|Recently many numeric computing kernels such as matrix multiplication [ATLAS and PHiPAC],
sparse matrix vector product [Sparsity] the fast Fourier transform [FFTW, UHFFT], and
more general DSP transforms [SPIRAL] have utilized code generation and automated
performance tuning to obtain high-performance implementations tuned to specific
platforms. This talk outlines how these techniques may be applied to symbolic
computation and computer algebra systems.

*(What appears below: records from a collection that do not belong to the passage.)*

Phenylalanine metabolism
- NAD + CoA + Acetaldehyde <-> NADH + Acetyl-CoA + H+ in the cytosol. acetaldehyde:NAD+ oxidoreductase (CoA-acetylating) (EC 1.2.1.10), encoded by bin71_SPAdes_re-assembly_contigs.fa_assembly.RAST.CDS.600 or (bin71_SPAdes_re-assembly_contigs.fa_assembly.RAST.CDS.671 and bin71_SPAdes_re-assembly_contigs.fa_assembly.RAST.CDS.671_mRNA).
- 2-Oxoglutarate + L-Phenylalanine <-> L-Glutamate + Phenylpyruvate in the cytosol. L-Phenylalanine:2-oxoglutarate aminotransferase (EC 2.6.1.9, 2.6.1.57, 2.6.1.1, 2.6.1.5, 2.6.1.58), encoded by (bin71_SPAdes_re-assembly_contigs.fa_assembly.RAST.CDS.2184_mRNA and bin71_SPAdes_re-assembly_contigs.fa_assembly.RAST.CDS.728 and bin71_SPAdes_re-assembly_contigs.fa_assembly.RAST.CDS.40_mRNA and bin71_SPAdes_re-assembly_contigs.fa_assembly.RAST.CDS.2184 and bin71_SPAdes_re-assembly_contigs.fa_assembly.RAST.CDS.40 and bin71_SPAdes_re-assembly_contigs.fa_assembly.RAST.CDS.27_mRNA and bin71_SPAdes_re-assembly_contigs.fa_assembly.RAST.CDS.27) or (bin71_SPAdes_re-assembly_contigs.fa_assembly.RAST.CDS.1341 and bin71_SPAdes_re-assembly_contigs.fa_assembly.RAST.CDS.1341_mRNA).

Selenoamino acid metabolism
- H2O + ATP + Selenomethionine -> Phosphate + PPi + H+ + Se-Adenosylselenomethionine in the cytosol. ATP:L-selenomethione S-adenosyltransferase (EC 2.5.1.6), encoded by bin71_SPAdes_re-assembly_contigs.fa_assembly.RAST.CDS.569_mRNA and bin71_SPAdes_re-assembly_contigs.fa_assembly.RAST.CDS.569.

Transport, Peroxisomal
- NH3 [extracellular space] <-> NH3 [cytosol]. Ammonia transport via diffusion, encoded by bin71_SPAdes_re-assembly_contigs.fa_assembly.RAST.CDS.1852 and bin71_SPAdes_re-assembly_contigs.fa_assembly.RAST.CDS.1852_mRNA.
- H2O [extracellular space] <-> H2O [cytosol]. H2Ot5, no gene assigned.

Oxidative Phosphorylation
- L-Lactate + Ubiquinone-8 -> Pyruvate + Ubiquinol-8 in the cytosol. lactate oxidation (EC 1.1.2.3), encoded by bin71_SPAdes_re-assembly_contigs.fa_assembly.RAST.CDS.16 and bin71_SPAdes_re-assembly_contigs.fa_assembly.RAST.CDS.16_mRNA.
- L-Lactate + Menaquinone 8 -> Pyruvate + Menaquinol 8 in the cytosol. L-Lactate dehydrogenase (menaquinone) (EC 1.1.2.3), encoded by bin71_SPAdes_re-assembly_contigs.fa_assembly.RAST.CDS.16 and bin71_SPAdes_re-assembly_contigs.fa_assembly.RAST.CDS.16_mRNA.

L-lysine biosynthesis I
- Pyruvate + L-Aspartate4-semialdehyde -> 2 H2O + H+ + Dihydrodipicolinate in the cytosol. L-Aspartate-4-semialdehyde hydro-lyase (adding pyruvate and cyclizing) (EC 4.2.1.52), encoded by bin71_SPAdes_re-assembly_contigs.fa_assembly.RAST.CDS.459 and bin71_SPAdes_re-assembly_contigs.fa_assembly.RAST.CDS.1435 and bin71_SPAdes_re-assembly_contigs.fa_assembly.RAST.CDS.1435_mRNA and bin71_SPAdes_re-assembly_contigs.fa_assembly.RAST.CDS.459_mRNA.

Teichoic acid biosynthesis
- Isopentenyldiphosphate + all-trans-Hexaprenyl diphosphate -> PPi + H+ + all-trans-Heptaprenyl diphosphate in the cytosol. trans-hexaprenyltranstransferase (EC 2.5.1.-, 2.5.1.30), encoded by bin71_SPAdes_re-assembly_contigs.fa_assembly.RAST.CDS.1262_mRNA and bin71_SPAdes_re-assembly_contigs.fa_assembly.RAST.CDS.855 and bin71_SPAdes_re-assembly_contigs.fa_assembly.RAST.CDS.1262 and bin71_SPAdes_re-assembly_contigs.fa_assembly.RAST.CDS.855_mRNA.

Riboflavin metabolism
- ATP + Riboflavin <-> ADP + FMN + H+ in the cytosol. ATP:riboflavin 5'-phosphotransferase (EC 2.7.1.26), encoded by bin71_SPAdes_re-assembly_contigs.fa_assembly.RAST.CDS.848.
- ATP + FMN -> PPi + FAD in the cytosol. ATP:FMN adenylyltransferase (EC 2.7.7.2), encoded by bin71_SPAdes_re-assembly_contigs.fa_assembly.RAST.CDS.848.

Carbon fixation in photosynthetic organisms
- Sedoheptulose 1,7-bisphosphate <-> Glycerone-phosphate + D-Erythrose4-phosphate in the cytosol. Sedoheptulose 1,7-bisphosphate D-glyceraldehyde-3-phosphate-lyase (EC 4.1.2.13, 4.1.2.-), encoded by bin71_SPAdes_re-assembly_contigs.fa_assembly.RAST.CDS.1531_mRNA and bin71_SPAdes_re-assembly_contigs.fa_assembly.RAST.CDS.1531 and bin71_SPAdes_re-assembly_contigs.fa_assembly.RAST.CDS.1885 and bin71_SPAdes_re-assembly_contigs.fa_assembly.RAST.CDS.1885_mRNA.
- D-fructose-6-phosphate + Glyceraldehyde3-phosphate <-> D-Xylulose5-phosphate + D-Erythrose4-phosphate in the cytosol. D-Fructose 6-phosphate:D-glyceraldehyde-3-phosphate glycolaldehyde transferase (EC 2.2.1.1), encoded by (bin71_SPAdes_re-assembly_contigs.fa_assembly.RAST.CDS.96 and bin71_SPAdes_re-assembly_contigs.fa_assembly.RAST.CDS.96_mRNA) or (bin71_SPAdes_re-assembly_contigs.fa_assembly.RAST.CDS.894 and bin71_SPAdes_re-assembly_contigs.fa_assembly.RAST.CDS.894_mRNA and bin71_SPAdes_re-assembly_contigs.fa_assembly.RAST.CDS.1220 and bin71_SPAdes_re-assembly_contigs.fa_assembly.RAST.CDS.2314_mRNA and bin71_SPAdes_re-assembly_contigs.fa_assembly.RAST.CDS.1252 and bin71_SPAdes_re-assembly_contigs.fa_assembly.RAST.CDS.2314 and bin71_SPAdes_re-assembly_contigs.fa_assembly.RAST.CDS.1252_mRNA and bin71_SPAdes_re-assembly_contigs.fa_assembly.RAST.CDS.1220_mRNA) or (bin71_SPAdes_re-assembly_contigs.fa_assembly.RAST.CDS.1221 and bin71_SPAdes_re-assembly_contigs.fa_assembly.RAST.CDS.893 and bin71_SPAdes_re-assembly_contigs.fa_assembly.RAST.CDS.2315_mRNA and bin71_SPAdes_re-assembly_contigs.fa_assembly.RAST.CDS.2315 and bin71_SPAdes_re-assembly_contigs.fa_assembly.RAST.CDS.1251_mRNA and bin71_SPAdes_re-assembly_contigs.fa_assembly.RAST.CDS.1221_mRNA and bin71_SPAdes_re-assembly_contigs.fa_assembly.RAST.CDS.1251 and bin71_SPAdes_re-assembly_contigs.fa_assembly.RAST.CDS.893_mRNA).

Peptidoglycan Metabolism
- ATP + NH3 + Undecaprenyl-diphospho-N-acetylmuramoyl-(N-acetylglucosamine)-L-alanyl-D-glutamyl-L-lysyl-D-alanyl-D-alanine -> ADP + Phosphate + H+ + Undecaprenyl-diphospho-N-acetylmuramoyl-(N-acetylglucosamine)-L-alanyl-D-glutaminyl-L-lysyl-D-alanyl-D-alanine in the cytosol. Undecaprenyl-diphospho-N-acetylmuramoyl-(N-acetylglucosamine)- (EC 6.3.1.2), encoded by bin71_SPAdes_re-assembly_contigs.fa_assembly.RAST.CDS.660_mRNA and bin71_SPAdes_re-assembly_contigs.fa_assembly.RAST.CDS.660.

Purine and Pyrimidine Biosynthesis
- H+ + dATP + GMP <-> GDP + dADP in the cytosol. guanylate kinase (GMP:dATP), encoded by bin71_SPAdes_re-assembly_contigs.fa_assembly.RAST.CDS.2238 and bin71_SPAdes_re-assembly_contigs.fa_assembly.RAST.CDS.2238_mRNA.

Lipoic acid metabolism
- ATP + Lipoate -> PPi + Lipoyl-AMP in the cytosol. ATP:lipoate adenylyltransferase (EC 2.7.7.63), encoded by bin71_SPAdes_re-assembly_contigs.fa_assembly.RAST.CDS.425 and bin71_SPAdes_re-assembly_contigs.fa_assembly.RAST.CDS.425_mRNA.
- ATP + (R)-Lipoic acid -> PPi + Lipoyl-AMP in the cytosol. ATP:lipoate adenylyltransferase (EC 2.7.7.63), encoded by bin71_SPAdes_re-assembly_contigs.fa_assembly.RAST.CDS.425 and bin71_SPAdes_re-assembly_contigs.fa_assembly.RAST.CDS.425_mRNA.

Murein Biosynthesis
- H2O + two linked disacharide pentapeptide and tetrapeptide murein units (uncrosslinked, middle of chain) <-> D-Alanine + two linked disacharide tetrapeptide murein units (uncrosslinked, middle of chain) in the cytosol. murein D,D-carboxypeptidase (murein5p4p) (periplasm) (EC 3.4.16.4), encoded by bin71_SPAdes_re-assembly_contigs.fa_assembly.RAST.CDS.649_mRNA and bin71_SPAdes_re-assembly_contigs.fa_assembly.RAST.CDS.84_mRNA and bin71_SPAdes_re-assembly_contigs.fa_assembly.RAST.CDS.549_mRNA and bin71_SPAdes_re-assembly_contigs.fa_assembly.RAST.CDS.993 and bin71_SPAdes_re-assembly_contigs.fa_assembly.RAST.CDS.84 and bin71_SPAdes_re-assembly_contigs.fa_assembly.RAST.CDS.549 and bin71_SPAdes_re-assembly_contigs.fa_assembly.RAST.CDS.649 and bin71_SPAdes_re-assembly_contigs.fa_assembly.RAST.CDS.993_mRNA.
- H2O + two disacharide linked murein units, pentapeptide crosslinked tetrapeptide (A2pm->D-ala) (middle of chain) <-> D-Alanine + two disacharide linked murein units, tetrapeptide corsslinked tetrapeptide (A2pm->D-ala) (middle of chain) in the cytosol. murein D,D-carboxypeptidase (murein5px4p) (periplasm) (EC 3.4.16.4), encoded by bin71_SPAdes_re-assembly_contigs.fa_assembly.RAST.CDS.649_mRNA and bin71_SPAdes_re-assembly_contigs.fa_assembly.RAST.CDS.84_mRNA and bin71_SPAdes_re-assembly_contigs.fa_assembly.RAST.CDS.549_mRNA and bin71_SPAdes_re-assembly_contigs.fa_assembly.RAST.CDS.993 and bin71_SPAdes_re-assembly_contigs.fa_assembly.RAST.CDS.84 and bin71_SPAdes_re-assembly_contigs.fa_assembly.RAST.CDS.549 and bin71_SPAdes_re-assembly_contigs.fa_assembly.RAST.CDS.649 and bin71_SPAdes_re-assembly_contigs.fa_assembly.RAST.CDS.993_mRNA.

Biotin metabolism
- ATP + BIOT -> PPi + Biotinyl-5-AMP in the cytosol. Biotin:CoA ligase (AMP-forming) (EC 6.3.4.9, 6.3.4.10, 6.3.4.15, 6.2.1.11, 6.3.4.11), encoded by bin71_SPAdes_re-assembly_contigs.fa_assembly.RAST.CDS.1109.
- Biotinyl-5-AMP + Apo-[carboxylase] <-> AMP + H+ + Holo-[carboxylase] in the cytosol. Biotinyl-5'-AMP:apo-[carboxylase] ligase (AMP-forming) (EC 6.3.4.9, 6.3.4.11, 6.3.4.10, 6.3.4.15), encoded by bin71_SPAdes_re-assembly_contigs.fa_assembly.RAST.CDS.1109.

superoxide radicals degradation
- O2 + H2O2 -> 2 H+ + 2 O2- in the cytosol. Superoxide:superoxide oxidoreductase (EC 1.15.1.1), encoded by (bin71_SPAdes_re-assembly_contigs.fa_assembly.RAST.CDS.1995 and bin71_SPAdes_re-assembly_contigs.fa_assembly.RAST.CDS.1995_mRNA) or (bin71_SPAdes_re-assembly_contigs.fa_assembly.RAST.CDS.1548_mRNA and bin71_SPAdes_re-assembly_contigs.fa_assembly.RAST.CDS.1548).

C5-Branched dibasic acid metabolism
- L-threo-3-Methylaspartate <-> NH3 + Mesaconate in the cytosol. L-threo-3-Methylaspartate ammonia-lyase (EC 4.3.1.2), encoded by bin71_SPAdes_re-assembly_contigs.fa_assembly.RAST.CDS.1683 and bin71_SPAdes_re-assembly_contigs.fa_assembly.RAST.CDS.1683_mRNA.
- L-threo-3-Methylaspartate <-> L-Glutamate in the cytosol. L-threo-3-Methylaspartate carboxy-aminomethylmutase (EC 5.4.99.1), encoded by bin71_SPAdes_re-assembly_contigs.fa_assembly.RAST.CDS.1682 and bin71_SPAdes_re-assembly_contigs.fa_assembly.RAST.CDS.1682_mRNA and bin71_SPAdes_re-assembly_contigs.fa_assembly.RAST.CDS.1680_mRNA and bin71_SPAdes_re-assembly_contigs.fa_assembly.RAST.CDS.1680.

Respiration
- ATP + Phosphate <-> ADP + PPi in the cytosol. polyphosphate kinase (EC 2.7.4.1), encoded by bin71_SPAdes_re-assembly_contigs.fa_assembly.RAST.CDS.1701 and bin71_SPAdes_re-assembly_contigs.fa_assembly.RAST.CDS.1701_mRNA.
- ATP + PPi + H+ <-> ADP + Triphosphate in the cytosol. polyphosphate kinase (EC 2.7.4.1), encoded by bin71_SPAdes_re-assembly_contigs.fa_assembly.RAST.CDS.1701 and bin71_SPAdes_re-assembly_contigs.fa_assembly.RAST.CDS.1701_mRNA.

Oxidoreduction of electron transfer metabolites
- NADH [cytosol] + 4.5 H+ [cytosol] + Ubiquinone-8 [cytosol] -> NAD [cytosol] + 3.5 H+ [extracellular space] + Ubiquinol-8 [cytosol]. NADH dehydrogenase (ubiquinone-8 & 3.5 protons) (EC 1.6.5.3), encoded by bin71_SPAdes_re-assembly_contigs.fa_assembly.RAST.CDS.907 and bin71_SPAdes_re-assembly_contigs.fa_assembly.RAST.CDS.907_mRNA.
One subsystem of Lactobacillus brevis TMW 1.465 (Tjmoutinho/Lactobacillus), a genome-scale metabolic model of Levilactobacillus brevis: 7 reactions and 11 genes.
The model file names no subsystems; reactions are grouped by the subsystem or pathway that their identifiers have in BiGG, VMH, KEGG or MetaCyc.

- 1,2-Propanediol => H2O + Propanal in the cytosol. Propane-1,2-diol hydro-lyase (EC 4.2.1.28), encoded by 1580__SBML_DOT5SBML_DOT__peg_._927 or 1580__SBML_DOT5SBML_DOT__peg_._929 or 1580__SBML_DOT5SBML_DOT__peg_._928.
- NADH + H+ + Propanal <=> NAD + Optal in the cytosol. Propane-1,3-diol:NAD+ 1-oxidoreductase (EC 1.1.1.1, 1.1.1.202), encoded by 1580__SBML_DOT5SBML_DOT__peg_._267.
- ATP + Propionate <=> ADP + Propionyl phosphate in the cytosol. ATP:propanoate phosphotransferase (EC 2.7.2.1, 2.7.2.15), encoded by (1580__SBML_DOT5SBML_DOT__peg_._1888 or 1580__SBML_DOT5SBML_DOT__peg_._2297) or 1580__SBML_DOT5SBML_DOT__peg_._941.
- Phosphate + Propionyl-CoA <=> CoA + Propionyl phosphate in the cytosol. propanoyl-CoA:phosphate propanoyltransferase (EC 2.3.1.-, 2.3.1.222, 2.3.1.8), encoded by 1580__SBML_DOT5SBML_DOT__peg_._1559.
- H2O + D-methylmalonyl-CoA <=> CoA + H+ + Methylmalonate in the cytosol. (S)-Methylmalonyl-CoA hydrolase (EC 3.1.2.17), encoded by 1580__SBML_DOT5SBML_DOT__peg_._1073.
- NAD + 2-Hydroxybutyrate <=> NADH + H+ + 2-Oxobutyrate in the cytosol. 2-Hydroxybutyrate:NAD+ oxidoreductase (EC 1.1.1.27), encoded by 1580__SBML_DOT5SBML_DOT__peg_._1314 or 1580__SBML_DOT5SBML_DOT__peg_._1586.
- CoA + 2-Oxobutyrate => Formate + Propionyl-CoA in the cytosol. propanoyl-CoA:formate C-propanoyltransferase (EC 2.3.1.-, 2.3.1.54), no gene assigned.

Genes: 1580__SBML_DOT5SBML_DOT__peg_._927, 1580__SBML_DOT5SBML_DOT__peg_._929, 1580__SBML_DOT5SBML_DOT__peg_._928, 1580__SBML_DOT5SBML_DOT__peg_._1559, 1580__SBML_DOT5SBML_DOT__peg_._1888, 1580__SBML_DOT5SBML_DOT__peg_._2297, 1580__SBML_DOT5SBML_DOT__peg_._941, 1580__SBML_DOT5SBML_DOT__peg_._1073, 1580__SBML_DOT5SBML_DOT__peg_._267, 1580__SBML_DOT5SBML_DOT__peg_._1314, 1580__SBML_DOT5SBML_DOT__peg_._1586

Subsystem: Propanoate metabolism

Examples demonstrating the benefit of these techniques are drawn from the
papers [ISSAC06, ISSAC05] which show that the performance of the Taylor shift
operation used in real root isolation can be substantially improved through
delayed carry propagation, radix reduction, and an interlaced coefficient
representation combined with register tiling.
This speedup is obtained over a straightforward implementation that utilizes
the heavily optimized integer addition routines from GMP. The resulting
code is significantly more complicated that the original code utilizing GMP.
Moreover, the code can be tuned using different tile sizes, amounts of
unrolling and different scheduling strategies. Note that compilers are not
capable of performing this tuning due to various dependencies and lack
higher knowledge needed to transform the code.
The particular tuning parameters used depends on the platform (e.g. number
of registers, number of integer units, etc.) and furthermore, the optimal
parameter settings are not easily determined without runtime experiments.
This talk presents a code generator from [Richardson09] that produces code
with different tile sizes and empirically searches for the best implementation
on a given platform.
[ISSAC06] Jeremy Johnson, Werner Krandick, Kevin Lynch, David Richardson, and
Anatole Ruslanov, High-performance implementations of the Descartes method.
In J.-G. Dumas, editor, International Symposium on Symbolic and Algebraic Computation,
pp. 154-161, ACM Press, 2006.
[ISSAC05] Jeremy Johnson, Werner Krandick, and Anatole Ruslanov, Architecture-aware
classical Taylor shift by 1. In M. Kauers, editor, International Symposium on Symbolic
and Algebraic Computation, pp. 200-207, ACM Press, 2005.
[Richardson09] David Richardson, Efficient Programming Techniques for the SACLIB
Computer Algebra Library, Ph.D. Thesis, Drexel University, 2009.